*** Opening of EXERCISE INPUT ***

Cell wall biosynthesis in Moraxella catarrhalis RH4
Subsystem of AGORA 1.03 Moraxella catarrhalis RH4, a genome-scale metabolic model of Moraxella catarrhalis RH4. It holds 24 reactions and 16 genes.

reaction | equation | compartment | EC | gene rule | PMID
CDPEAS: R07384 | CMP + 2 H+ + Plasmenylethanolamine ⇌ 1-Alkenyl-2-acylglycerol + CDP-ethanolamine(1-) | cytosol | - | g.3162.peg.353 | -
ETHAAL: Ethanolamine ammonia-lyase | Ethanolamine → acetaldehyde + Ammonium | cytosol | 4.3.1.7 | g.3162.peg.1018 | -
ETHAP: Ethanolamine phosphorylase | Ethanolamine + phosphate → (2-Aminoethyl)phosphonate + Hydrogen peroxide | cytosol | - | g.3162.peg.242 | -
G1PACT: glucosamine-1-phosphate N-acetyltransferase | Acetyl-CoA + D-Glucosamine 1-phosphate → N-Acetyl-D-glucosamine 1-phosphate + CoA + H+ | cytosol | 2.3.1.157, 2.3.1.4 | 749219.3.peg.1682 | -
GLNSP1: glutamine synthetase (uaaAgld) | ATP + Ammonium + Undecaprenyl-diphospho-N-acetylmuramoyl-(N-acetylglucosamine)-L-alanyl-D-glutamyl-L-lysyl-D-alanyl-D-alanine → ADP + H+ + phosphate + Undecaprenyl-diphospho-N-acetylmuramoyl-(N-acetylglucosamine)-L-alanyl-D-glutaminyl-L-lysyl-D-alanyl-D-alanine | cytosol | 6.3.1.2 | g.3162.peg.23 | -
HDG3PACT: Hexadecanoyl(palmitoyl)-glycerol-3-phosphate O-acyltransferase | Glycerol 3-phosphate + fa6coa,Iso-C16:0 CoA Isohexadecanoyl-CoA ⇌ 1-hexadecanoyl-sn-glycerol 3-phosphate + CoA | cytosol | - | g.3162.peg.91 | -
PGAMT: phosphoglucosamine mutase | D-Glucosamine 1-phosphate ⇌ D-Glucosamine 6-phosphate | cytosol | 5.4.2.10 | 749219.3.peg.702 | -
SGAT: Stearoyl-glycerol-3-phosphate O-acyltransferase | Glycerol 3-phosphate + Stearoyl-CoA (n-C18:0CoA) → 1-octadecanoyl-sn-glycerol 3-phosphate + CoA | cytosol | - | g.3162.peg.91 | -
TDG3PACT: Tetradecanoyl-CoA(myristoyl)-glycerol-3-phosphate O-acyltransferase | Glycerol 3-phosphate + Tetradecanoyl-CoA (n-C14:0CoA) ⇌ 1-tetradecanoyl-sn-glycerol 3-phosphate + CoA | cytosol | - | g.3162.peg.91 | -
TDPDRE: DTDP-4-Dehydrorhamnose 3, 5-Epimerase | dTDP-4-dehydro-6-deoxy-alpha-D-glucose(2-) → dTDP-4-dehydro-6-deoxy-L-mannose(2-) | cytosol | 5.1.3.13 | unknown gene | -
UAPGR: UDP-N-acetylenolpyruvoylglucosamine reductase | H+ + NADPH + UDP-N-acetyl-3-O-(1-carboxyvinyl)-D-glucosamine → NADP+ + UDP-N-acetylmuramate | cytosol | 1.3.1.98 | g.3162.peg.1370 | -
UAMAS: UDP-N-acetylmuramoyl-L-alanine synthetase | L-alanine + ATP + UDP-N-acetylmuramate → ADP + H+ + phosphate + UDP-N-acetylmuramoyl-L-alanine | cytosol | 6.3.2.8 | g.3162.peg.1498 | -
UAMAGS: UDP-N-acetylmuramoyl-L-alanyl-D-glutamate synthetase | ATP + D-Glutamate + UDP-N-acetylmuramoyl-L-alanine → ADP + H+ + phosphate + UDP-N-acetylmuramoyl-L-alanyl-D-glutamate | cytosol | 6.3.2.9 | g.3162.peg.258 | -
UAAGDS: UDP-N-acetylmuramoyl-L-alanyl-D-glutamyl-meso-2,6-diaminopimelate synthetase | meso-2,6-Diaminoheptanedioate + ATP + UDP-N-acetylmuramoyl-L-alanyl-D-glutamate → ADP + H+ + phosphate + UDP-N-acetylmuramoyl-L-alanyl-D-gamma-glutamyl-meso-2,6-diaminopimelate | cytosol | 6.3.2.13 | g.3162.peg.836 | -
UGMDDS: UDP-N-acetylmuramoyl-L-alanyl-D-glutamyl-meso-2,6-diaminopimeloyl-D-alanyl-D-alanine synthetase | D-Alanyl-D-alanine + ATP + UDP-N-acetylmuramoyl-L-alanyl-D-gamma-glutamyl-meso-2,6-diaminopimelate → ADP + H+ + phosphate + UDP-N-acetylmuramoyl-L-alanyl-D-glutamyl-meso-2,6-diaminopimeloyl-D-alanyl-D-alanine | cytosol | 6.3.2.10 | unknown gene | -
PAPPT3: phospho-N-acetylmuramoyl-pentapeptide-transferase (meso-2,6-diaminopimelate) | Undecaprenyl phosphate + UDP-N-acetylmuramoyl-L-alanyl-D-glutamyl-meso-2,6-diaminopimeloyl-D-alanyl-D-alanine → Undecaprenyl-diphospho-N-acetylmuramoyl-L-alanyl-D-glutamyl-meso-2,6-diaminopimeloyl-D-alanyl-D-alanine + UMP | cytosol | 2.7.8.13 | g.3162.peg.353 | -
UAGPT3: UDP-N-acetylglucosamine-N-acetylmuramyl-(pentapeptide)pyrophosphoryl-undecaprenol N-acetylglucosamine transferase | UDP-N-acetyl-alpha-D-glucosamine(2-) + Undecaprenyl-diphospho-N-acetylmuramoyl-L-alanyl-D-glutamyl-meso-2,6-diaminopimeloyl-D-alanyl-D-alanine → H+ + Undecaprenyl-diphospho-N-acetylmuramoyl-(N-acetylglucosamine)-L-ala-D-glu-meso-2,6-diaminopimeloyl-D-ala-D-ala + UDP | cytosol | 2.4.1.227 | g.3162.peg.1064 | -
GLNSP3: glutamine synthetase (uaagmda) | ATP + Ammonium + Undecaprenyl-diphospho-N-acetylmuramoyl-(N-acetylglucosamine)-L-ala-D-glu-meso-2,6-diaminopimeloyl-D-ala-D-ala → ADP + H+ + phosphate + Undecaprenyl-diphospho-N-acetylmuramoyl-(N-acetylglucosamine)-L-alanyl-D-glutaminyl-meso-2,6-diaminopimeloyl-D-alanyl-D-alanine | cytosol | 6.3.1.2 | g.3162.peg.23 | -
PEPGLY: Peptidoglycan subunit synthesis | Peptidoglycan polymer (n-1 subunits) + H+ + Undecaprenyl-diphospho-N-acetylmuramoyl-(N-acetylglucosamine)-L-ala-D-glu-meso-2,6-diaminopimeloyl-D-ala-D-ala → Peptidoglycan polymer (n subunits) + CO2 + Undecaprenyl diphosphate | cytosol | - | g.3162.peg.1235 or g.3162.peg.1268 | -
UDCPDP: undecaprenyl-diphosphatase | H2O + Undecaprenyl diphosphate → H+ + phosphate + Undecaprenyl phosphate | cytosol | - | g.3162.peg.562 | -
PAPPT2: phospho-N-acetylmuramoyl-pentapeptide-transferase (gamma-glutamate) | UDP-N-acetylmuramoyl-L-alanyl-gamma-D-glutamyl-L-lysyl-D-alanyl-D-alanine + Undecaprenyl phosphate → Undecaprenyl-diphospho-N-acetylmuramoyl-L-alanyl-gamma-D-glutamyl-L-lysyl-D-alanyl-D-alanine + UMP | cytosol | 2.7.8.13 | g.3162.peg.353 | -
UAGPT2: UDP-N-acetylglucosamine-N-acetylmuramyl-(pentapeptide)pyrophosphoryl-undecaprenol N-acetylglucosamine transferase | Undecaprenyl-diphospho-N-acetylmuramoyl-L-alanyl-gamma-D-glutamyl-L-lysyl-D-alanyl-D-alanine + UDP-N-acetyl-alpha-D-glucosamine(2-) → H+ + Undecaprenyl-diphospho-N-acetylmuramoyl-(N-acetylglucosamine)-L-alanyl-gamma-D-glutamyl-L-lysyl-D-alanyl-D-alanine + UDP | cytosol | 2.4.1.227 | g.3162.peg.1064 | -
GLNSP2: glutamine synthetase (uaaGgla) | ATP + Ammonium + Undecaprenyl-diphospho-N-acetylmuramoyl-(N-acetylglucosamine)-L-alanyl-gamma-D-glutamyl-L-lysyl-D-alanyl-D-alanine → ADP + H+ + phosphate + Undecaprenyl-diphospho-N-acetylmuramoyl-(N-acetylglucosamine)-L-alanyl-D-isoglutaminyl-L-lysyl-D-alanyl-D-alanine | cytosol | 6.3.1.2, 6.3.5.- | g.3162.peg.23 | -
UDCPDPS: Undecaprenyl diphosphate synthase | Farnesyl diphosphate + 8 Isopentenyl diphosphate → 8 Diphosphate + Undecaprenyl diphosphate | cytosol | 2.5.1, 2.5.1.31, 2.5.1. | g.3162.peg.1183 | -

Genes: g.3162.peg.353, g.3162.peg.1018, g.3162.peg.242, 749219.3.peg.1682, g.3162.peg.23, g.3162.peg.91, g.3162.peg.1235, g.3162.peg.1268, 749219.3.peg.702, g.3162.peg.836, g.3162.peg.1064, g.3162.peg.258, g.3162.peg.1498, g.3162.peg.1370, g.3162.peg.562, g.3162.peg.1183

*** Close of EXERCISE INPUT ***
*** Opening of EXERCISE INPUT ***

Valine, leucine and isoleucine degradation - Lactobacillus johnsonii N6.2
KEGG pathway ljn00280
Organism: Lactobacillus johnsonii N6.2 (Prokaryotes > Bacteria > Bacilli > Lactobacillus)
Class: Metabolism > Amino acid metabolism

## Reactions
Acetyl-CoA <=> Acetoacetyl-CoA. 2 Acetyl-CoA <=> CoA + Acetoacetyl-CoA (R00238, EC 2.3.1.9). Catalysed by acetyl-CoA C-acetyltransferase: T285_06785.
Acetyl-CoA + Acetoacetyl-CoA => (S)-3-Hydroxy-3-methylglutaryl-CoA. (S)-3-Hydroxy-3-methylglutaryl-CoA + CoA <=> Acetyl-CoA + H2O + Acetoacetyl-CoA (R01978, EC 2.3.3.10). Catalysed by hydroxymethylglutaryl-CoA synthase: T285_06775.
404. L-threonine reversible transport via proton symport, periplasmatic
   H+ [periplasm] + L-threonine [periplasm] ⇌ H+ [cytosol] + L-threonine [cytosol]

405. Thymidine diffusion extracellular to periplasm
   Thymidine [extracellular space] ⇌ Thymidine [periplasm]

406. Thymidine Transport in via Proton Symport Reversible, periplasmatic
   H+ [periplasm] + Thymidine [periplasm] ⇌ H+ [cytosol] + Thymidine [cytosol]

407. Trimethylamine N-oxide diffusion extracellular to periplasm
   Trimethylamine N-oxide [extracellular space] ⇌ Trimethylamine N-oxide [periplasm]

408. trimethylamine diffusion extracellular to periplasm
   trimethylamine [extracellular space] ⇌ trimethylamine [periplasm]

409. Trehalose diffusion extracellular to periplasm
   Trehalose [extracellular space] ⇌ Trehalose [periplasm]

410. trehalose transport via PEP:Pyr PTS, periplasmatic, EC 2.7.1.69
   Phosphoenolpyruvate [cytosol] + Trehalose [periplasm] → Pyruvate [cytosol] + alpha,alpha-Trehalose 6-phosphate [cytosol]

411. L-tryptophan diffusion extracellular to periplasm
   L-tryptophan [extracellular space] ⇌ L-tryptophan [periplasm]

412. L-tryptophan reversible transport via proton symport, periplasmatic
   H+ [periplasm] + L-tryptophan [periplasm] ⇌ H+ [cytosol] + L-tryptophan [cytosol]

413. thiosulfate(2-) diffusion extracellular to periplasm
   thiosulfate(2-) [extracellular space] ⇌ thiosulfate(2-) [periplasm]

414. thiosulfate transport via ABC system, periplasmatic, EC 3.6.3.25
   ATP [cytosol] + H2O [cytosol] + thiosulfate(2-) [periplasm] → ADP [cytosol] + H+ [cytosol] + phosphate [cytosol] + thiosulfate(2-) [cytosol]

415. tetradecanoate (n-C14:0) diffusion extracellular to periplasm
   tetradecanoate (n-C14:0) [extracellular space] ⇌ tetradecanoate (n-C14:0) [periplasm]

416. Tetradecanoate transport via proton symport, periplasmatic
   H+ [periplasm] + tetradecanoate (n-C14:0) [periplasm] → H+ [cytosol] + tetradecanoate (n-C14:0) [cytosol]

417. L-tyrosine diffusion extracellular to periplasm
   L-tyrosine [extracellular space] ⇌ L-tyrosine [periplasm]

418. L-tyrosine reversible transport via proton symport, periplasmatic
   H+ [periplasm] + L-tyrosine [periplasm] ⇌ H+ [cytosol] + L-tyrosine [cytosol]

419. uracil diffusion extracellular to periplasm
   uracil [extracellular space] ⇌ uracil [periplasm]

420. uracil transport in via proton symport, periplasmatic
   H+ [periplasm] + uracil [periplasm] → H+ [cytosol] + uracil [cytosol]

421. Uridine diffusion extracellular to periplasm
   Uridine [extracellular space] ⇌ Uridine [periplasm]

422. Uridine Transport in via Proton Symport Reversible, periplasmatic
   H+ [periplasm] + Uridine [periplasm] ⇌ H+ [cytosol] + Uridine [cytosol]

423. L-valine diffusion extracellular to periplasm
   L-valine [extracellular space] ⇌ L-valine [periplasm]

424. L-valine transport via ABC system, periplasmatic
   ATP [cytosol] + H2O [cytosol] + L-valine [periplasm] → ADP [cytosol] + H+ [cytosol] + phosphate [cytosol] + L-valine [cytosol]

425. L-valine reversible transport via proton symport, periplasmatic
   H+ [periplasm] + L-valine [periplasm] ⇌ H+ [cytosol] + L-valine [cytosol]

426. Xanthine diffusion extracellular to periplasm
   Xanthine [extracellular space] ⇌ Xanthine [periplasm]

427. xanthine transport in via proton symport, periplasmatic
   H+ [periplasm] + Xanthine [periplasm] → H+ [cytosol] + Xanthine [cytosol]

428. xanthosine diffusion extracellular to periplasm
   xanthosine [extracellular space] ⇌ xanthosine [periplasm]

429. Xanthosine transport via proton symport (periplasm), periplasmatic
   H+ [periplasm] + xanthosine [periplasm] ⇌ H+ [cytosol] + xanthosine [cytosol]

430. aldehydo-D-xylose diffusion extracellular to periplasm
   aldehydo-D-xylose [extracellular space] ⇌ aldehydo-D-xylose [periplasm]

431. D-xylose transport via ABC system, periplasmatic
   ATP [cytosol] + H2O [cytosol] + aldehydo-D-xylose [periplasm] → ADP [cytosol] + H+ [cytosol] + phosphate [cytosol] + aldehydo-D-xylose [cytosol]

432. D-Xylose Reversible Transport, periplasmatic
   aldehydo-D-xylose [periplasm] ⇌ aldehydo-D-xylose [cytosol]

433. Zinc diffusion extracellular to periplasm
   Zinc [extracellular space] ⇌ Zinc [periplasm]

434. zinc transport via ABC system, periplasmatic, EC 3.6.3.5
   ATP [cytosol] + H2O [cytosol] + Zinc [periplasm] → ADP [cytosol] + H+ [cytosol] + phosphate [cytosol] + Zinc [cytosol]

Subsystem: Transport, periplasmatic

*** Close of EXERCISE INPUT ***
*** Opening of EXERCISE INPUT ***

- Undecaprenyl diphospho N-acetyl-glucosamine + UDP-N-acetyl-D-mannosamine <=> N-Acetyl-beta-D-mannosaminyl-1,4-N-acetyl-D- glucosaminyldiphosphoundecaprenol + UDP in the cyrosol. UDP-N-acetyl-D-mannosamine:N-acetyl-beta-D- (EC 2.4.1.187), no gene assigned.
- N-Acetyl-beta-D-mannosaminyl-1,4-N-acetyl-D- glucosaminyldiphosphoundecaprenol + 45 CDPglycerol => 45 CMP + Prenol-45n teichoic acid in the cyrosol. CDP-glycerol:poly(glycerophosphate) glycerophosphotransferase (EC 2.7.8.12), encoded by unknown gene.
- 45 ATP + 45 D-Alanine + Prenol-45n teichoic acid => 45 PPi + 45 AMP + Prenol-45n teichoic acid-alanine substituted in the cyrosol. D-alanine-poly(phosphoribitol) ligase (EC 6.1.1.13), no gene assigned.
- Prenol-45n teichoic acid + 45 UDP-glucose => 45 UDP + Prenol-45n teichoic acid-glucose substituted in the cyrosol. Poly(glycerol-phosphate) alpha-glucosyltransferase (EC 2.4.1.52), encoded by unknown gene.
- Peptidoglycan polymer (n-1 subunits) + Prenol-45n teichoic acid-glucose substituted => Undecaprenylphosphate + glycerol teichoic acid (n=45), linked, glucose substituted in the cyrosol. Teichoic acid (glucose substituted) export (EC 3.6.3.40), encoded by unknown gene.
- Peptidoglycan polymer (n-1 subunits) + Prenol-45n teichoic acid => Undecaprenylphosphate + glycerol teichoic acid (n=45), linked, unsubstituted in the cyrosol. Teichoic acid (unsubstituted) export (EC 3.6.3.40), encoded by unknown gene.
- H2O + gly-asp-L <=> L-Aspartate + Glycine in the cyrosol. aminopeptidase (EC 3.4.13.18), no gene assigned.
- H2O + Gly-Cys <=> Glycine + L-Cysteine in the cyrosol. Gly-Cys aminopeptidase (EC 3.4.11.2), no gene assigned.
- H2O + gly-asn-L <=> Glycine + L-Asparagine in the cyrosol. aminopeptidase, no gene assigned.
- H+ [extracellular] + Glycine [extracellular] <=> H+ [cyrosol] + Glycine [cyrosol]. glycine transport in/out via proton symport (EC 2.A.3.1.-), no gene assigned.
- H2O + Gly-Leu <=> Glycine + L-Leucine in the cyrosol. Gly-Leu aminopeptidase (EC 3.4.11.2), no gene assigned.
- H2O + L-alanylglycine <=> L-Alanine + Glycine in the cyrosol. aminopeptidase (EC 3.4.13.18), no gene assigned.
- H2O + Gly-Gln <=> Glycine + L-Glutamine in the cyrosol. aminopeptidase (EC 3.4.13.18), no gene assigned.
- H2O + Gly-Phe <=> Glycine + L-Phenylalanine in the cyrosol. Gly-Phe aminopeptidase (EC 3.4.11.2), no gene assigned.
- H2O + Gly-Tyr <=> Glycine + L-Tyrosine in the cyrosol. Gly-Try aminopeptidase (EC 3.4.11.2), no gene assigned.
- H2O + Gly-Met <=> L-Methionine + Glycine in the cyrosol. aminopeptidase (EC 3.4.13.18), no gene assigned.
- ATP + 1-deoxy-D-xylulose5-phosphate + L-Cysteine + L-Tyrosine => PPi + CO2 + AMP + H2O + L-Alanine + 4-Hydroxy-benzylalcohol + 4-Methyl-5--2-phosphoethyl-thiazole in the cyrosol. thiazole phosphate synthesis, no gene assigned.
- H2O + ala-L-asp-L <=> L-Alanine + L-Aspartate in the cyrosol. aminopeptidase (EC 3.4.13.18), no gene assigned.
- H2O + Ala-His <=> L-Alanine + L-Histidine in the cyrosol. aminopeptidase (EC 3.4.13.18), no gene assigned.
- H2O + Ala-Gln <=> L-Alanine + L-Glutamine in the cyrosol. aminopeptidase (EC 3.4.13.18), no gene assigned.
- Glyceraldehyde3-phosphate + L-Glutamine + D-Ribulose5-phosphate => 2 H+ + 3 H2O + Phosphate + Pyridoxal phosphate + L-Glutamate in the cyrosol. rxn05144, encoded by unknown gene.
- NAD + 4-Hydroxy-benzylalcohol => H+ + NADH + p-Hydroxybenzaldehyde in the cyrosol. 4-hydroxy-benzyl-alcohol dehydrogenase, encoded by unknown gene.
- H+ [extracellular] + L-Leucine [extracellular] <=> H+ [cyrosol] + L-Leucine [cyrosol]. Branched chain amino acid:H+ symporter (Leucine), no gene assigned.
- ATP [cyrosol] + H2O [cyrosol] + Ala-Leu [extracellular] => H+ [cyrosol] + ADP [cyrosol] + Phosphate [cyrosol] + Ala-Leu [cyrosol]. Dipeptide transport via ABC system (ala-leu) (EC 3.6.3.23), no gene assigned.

*** Close of EXERCISE INPUT ***

Could you set down, word for word, only the lines above from the line with "431. D-xylose transport" to the line with "434. zinc transport", including both?

EXERCISE ANSWER:
431. D-xylose transport via ABC system, periplasmatic
   ATP [cytosol] + H2O [cytosol] + aldehydo-D-xylose [periplasm] → ADP [cytosol] + H+ [cytosol] + phosphate [cytosol] + aldehydo-D-xylose [cytosol]

432. D-Xylose Reversible Transport, periplasmatic
   aldehydo-D-xylose [periplasm] ⇌ aldehydo-D-xylose [cytosol]

433. Zinc diffusion extracellular to periplasm
   Zinc [extracellular space] ⇌ Zinc [periplasm]

434. zinc transport via ABC system, periplasmatic, EC 3.6.3.5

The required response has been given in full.